### Work instructions
Which lines of the data hold the word "baumannii"? Copy all of them.

### Working data
Pyruvate metabolism in Acinetobacter baumannii strain 470.1288
Subsystem of iCN718 strain model 470.1288, a genome-scale metabolic model of Acinetobacter baumannii strain 470.1288. It holds 19 reactions and 28 genes.

- L-Malate + NAD+ => CO2 + NADH + Pyruvate in the cytosol. Malic enzyme (NAD) (EC 1.1.1.38, 1.1.1.39), encoded by ABAYE3731 or ABAYE1138.
- ATP C10H12N5O13P3 + H2O + Pyruvate => AMP C10H12N5O7P + 2 H+ + Phosphoenolpyruvate + Phosphate in the cytosol. Phosphoenolpyruvate synthase (EC 2.7.9.2), encoded by ABAYE1391.
- CO2 + H2O + Phosphoenolpyruvate => H+ + Oxaloacetate + Phosphate in the cytosol. Phosphoenolpyruvate carboxylase (EC 4.1.1.31), encoded by ABAYE0028.
- GTP C10H12N5O14P3 + Oxaloacetate <=> CO2 + GDP C10H12N5O11P2 + Phosphoenolpyruvate in the cytosol. Phosphoenolpyruvate carboxykinase (GTP) (EC 4.1.1.32), encoded by ABAYE0818.
- ITP C10H11N4O14P3 + Oxaloacetate <=> CO2 + IDP C10H11N4O11P2 + Phosphoenolpyruvate in the cytosol. ITPOXAL, no gene assigned.
- D-Lactate + NAD+ <=> H+ + NADH + Pyruvate in the cytosol. D-lactate dehydrogenase (EC 1.1.1.28), encoded by ABAYE3796.
- L-Lactate + NAD+ <=> H+ + NADH + Pyruvate in the cytosol. L-lactate dehydrogenase (EC 1.1.1.27), encoded by lldD [ABAYE3797].
- CO2 + Pyruvate <=> Enol-oxaloacetate in the cytosol. L24DC, encoded by ABAYE1027.
- L-Malate + NADP+ => CO2 + NADPH + Pyruvate in the cytosol. Malic enzyme (NADP) (EC 1.1.1.40), encoded by ABAYE3731 or ABAYE1138.
- FAD + L-Malate => FADH2 + Oxaloacetate in the cytosol. (S)-Malate:(acceptor) oxidoreductase (EC 1.1.5.4), encoded by ABAYE2869.
- Acetaldehyde + H2O + NADP+ <=> Acetate + 2 H+ + NADPH in the cytosol. Aldehyde dehydrogenase (acetaldehyde, NADP) (EC 1.2.1.-, 1.2.1.4, 1.2.1.5), encoded by ABAYE1028 or ABAYE1460 or ABAYE2333 or ABAYE2837.
- Acetate + ATP C10H12N5O13P3 <=> Acetyl phosphate + ADP C10H12N5O10P2 in the cytosol. Acetate kinase (EC 2.7.2.1, 2.7.2.15), encoded by ABAYE3282.
- Acetyl-CoA + Phosphate <=> Acetyl phosphate + CoA in the cytosol. Phosphotransacetylase (EC 2.3.1.8), encoded by ABAYE1138 or ABAYE3283.
- Acetate + ATP C10H12N5O13P3 <=> Acetyl-adenylate + Diphosphate in the cytosol. AADb, encoded by ABAYE0179 or ABAYE1413 or ABAYE3766.
- Acetyl-adenylate + CoA <=> Acetyl-CoA + AMP C10H12N5O7P in the cytosol. AADa, encoded by ABAYE0179 or ABAYE1413 or ABAYE3766.
- 2 Acetyl-CoA => Acetoacetyl-CoA + CoA in the cytosol. Acetyl-CoA C-acetyltransferase (EC 2.3.1.9), encoded by ABAYE0629 or ABAYE0638 or ABAYE1916 or ABAYE2307.
- Hydroxy ethyl Thiamin diphosphate + Lipoamide C8H15NOS2 <=> S-Acetyldihydrolipoamide + Thiamine diphosphate in the cytosol. 2-alpha-Hydroxyethylthiamine diphosphate lipoamide, encoded by ABAYE0157 or (ABAYE1947 or ABAYE1948).
- Reduced glutathione + Methylglyoxal <=> (R)-S-Lactoylglutathione in the cytosol. Lactoylglutathione lyase (EC 4.4.1.5), encoded by ABAYE1052.
- H2O + (R)-S-Lactoylglutathione => Reduced glutathione + H+ + D-Lactate in the cytosol. Hydroxyacylglutathione hydrolase (EC 3.1.2.6), encoded by ABAYE1362 or ABAYE1940.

### Answer space
Pyruvate metabolism in Acinetobacter baumannii strain 470.1288
Subsystem of iCN718 strain model 470.1288, a genome-scale metabolic model of Acinetobacter baumannii strain 470.1288. It holds 19 reactions and 28 genes.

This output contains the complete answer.